Toner cartridges differ from ink cartridges in that they contain toner powder. Usually more expensive than ink cartridges, toner cartridges contain a fine, dry powder mixture. This mixture is made up of the ingredients of carbon, plastic particles, and colouring agents. During the copying process, the toner powder is electrostatically charged by a drum unit. As the toner gets transferred onto the paper, the heated rollers of the printer fuse the toner onto the paper. Brother, Cannon, Dell, Epson, Oki, Samsung, HP, and Lexmark are among the popular toner printers. Toner powder differs in formula and quality among name brands, as does the toner particle size and fusing temperature.
What do you do when your printer runs out of toner? Some owners actually throw away their entire printer and purchase another, as the cost of a combination toner and drum refill may cost more than a new printer. Generally, a toner cartridge will last through about 2,000 printed pages and a drum unit around 40,000 pages. Printer manufacturers make genuine replacement toner cartridges. These are more expensive than refills, compatibles, or remanufactured cartridges. However, they usually bring about the best results for your printer. Cartridges for different printers are incompatible, either electrically or physically.

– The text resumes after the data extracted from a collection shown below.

MapMan bin: Protein homeostasis > proteolysis > aspartic-type peptidase activities > A1-class protease (Pepsin)
Species: Triticum dicoccoides
Database: MapMan bin assignment (PLAZA 5.0)
Identifier: 19.4.3.1
Parent terms: is a Protein homeostasis > proteolysis > aspartic-type peptidase activities

Genes assigned to this bin (203):
LOC119266775, LOC119266847, LOC119268455, LOC119268570, LOC119269921, LOC119270353, LOC119273517, LOC119274508, LOC119274596, LOC119276210, LOC119276344, LOC119278477, LOC119278478, LOC119279856, LOC119280571, LOC119280998, LOC119282462, LOC119284492, LOC119286692, LOC119288258, LOC119291700, LOC119292230, LOC119293418, LOC119297423, LOC119299514,
LOC119302706, LOC119304041, LOC119305655, LOC119305888, LOC119307274, LOC119307622, LOC119309937, LOC119310637, LOC119312321, LOC119317680, LOC119317683, LOC119317831, LOC119320424, LOC119323051, LOC119324431, LOC119324554, LOC119324641, LOC119324883, LOC119327352, LOC119327515, LOC119327812, LOC119329347, LOC119329908, LOC119330545, LOC119330997,
LOC119331161, LOC119331219, LOC119332325, LOC119333876, LOC119335775, LOC119336793, LOC119337246, LOC119338679, LOC119341209, LOC119341420, LOC119342172, LOC119349609, LOC119354046, LOC119359295, LOC119360752, LOC119362131, LOC119363135, LOC119364004, LOC119364203, LOC119367299, LOC119367301, LOC119367658, TRIDC1AG037710, TRIDC1AG056930, TRIDC1AG059590,
TRIDC1AG065210, TRIDC1AG065220, TRIDC1BG014360, TRIDC1BG042960, TRIDC1BG065520, TRIDC1BG074510, TRIDC1BG074520, TRIDC2AG005460, TRIDC2AG007460, TRIDC2AG013040, TRIDC2AG013960, TRIDC2AG013970, TRIDC2AG016080, TRIDC2AG020510, TRIDC2AG028950, TRIDC2AG028980, TRIDC2AG039670, TRIDC2AG046020, TRIDC2AG046030, TRIDC2AG077660, TRIDC2AG077670, TRIDC2AG079200, TRIDC2BG008620, TRIDC2BG016030, TRIDC2BG016900,
TRIDC2BG019370, TRIDC2BG024400, TRIDC2BG032650, TRIDC2BG032670, TRIDC2BG048960, TRIDC2BG048970, TRIDC2BG051240, TRIDC2BG085560, TRIDC2BG085580, TRIDC2BG087480, TRIDC3AG015110, TRIDC3AG015540, TRIDC3AG031990, TRIDC3AG039980, TRIDC3AG042460, TRIDC3AG045910, TRIDC3AG052020, TRIDC3AG058520, TRIDC3AG058560, TRIDC3AG076250, TRIDC3BG019640, TRIDC3BG019680, TRIDC3BG040440, TRIDC3BG045180, TRIDC3BG048410,
TRIDC3BG052040, TRIDC3BG058590, TRIDC3BG064450, TRIDC3BG065510, TRIDC3BG072640, TRIDC3BG079680, TRIDC3BG079700, TRIDC4AG013070, TRIDC4AG034650, TRIDC4AG034660, TRIDC4AG036540, TRIDC4AG051240, TRIDC4AG051800, TRIDC4AG052590, TRIDC4AG069670, TRIDC4AG069770, TRIDC4BG013080, TRIDC4BG015220, TRIDC4BG015790, TRIDC4BG037300, TRIDC4BG047360, TRIDC4BG056020, TRIDC4BG056090, TRIDC4BG056100, TRIDC5AG018120,
TRIDC5AG018940, TRIDC5AG021350, TRIDC5AG035570, TRIDC5AG037190, TRIDC5AG055130, TRIDC5AG064830, TRIDC5AG076700, TRIDC5BG009970, TRIDC5BG020910, TRIDC5BG037440, TRIDC5BG042890, TRIDC5BG053130, TRIDC5BG059090, TRIDC5BG075020, TRIDC5BG077920, TRIDC5BG081420, TRIDC6AG043250, TRIDC6AG044370, TRIDC6AG055590, TRIDC6BG050930, TRIDC6BG052060, TRIDC6BG065140, TRIDC7AG004230, TRIDC7AG005380, TRIDC7AG005430,
TRIDC7AG020990, TRIDC7AG021630, TRIDC7AG026390, TRIDC7AG028190, TRIDC7AG028260, TRIDC7AG028270, TRIDC7AG054900, TRIDC7AG066980, TRIDC7AG068250, TRIDC7AG070350, TRIDC7AG073750, TRIDC7AG074890, TRIDC7BG011850, TRIDC7BG016920, TRIDC7BG019030, TRIDC7BG019080, TRIDC7BG019090, TRIDC7BG047640, TRIDC7BG048890, TRIDC7BG059090, TRIDC7BG060010, TRIDC7BG060020, TRIDC7BG060810, TRIDC7BG062000, TRIDC7BG062020,
TRIDC7BG062030, TRIDC7BG062070, TRIDC7BG070130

Compatibles are available at a cheaper price than genuine toner cartridges. You may also purchase genuine replacements from a specialist retailer. Compatibles, which are also known as generic or alternative, are manufactured from scratch. These are not exact copies of the original, as patents restrict the exact copy of a design. Refills and remanufactured cartridges are less expensive, but have been used and refilled or remanufactured. It is always environmentally responsible to reuse and refill cartridges. Approximately 7.3 litres of oil are saved when a cartridge is reused. Oil is used in the plastic of a new cartridge, and burned in the manufacture of new cartridges.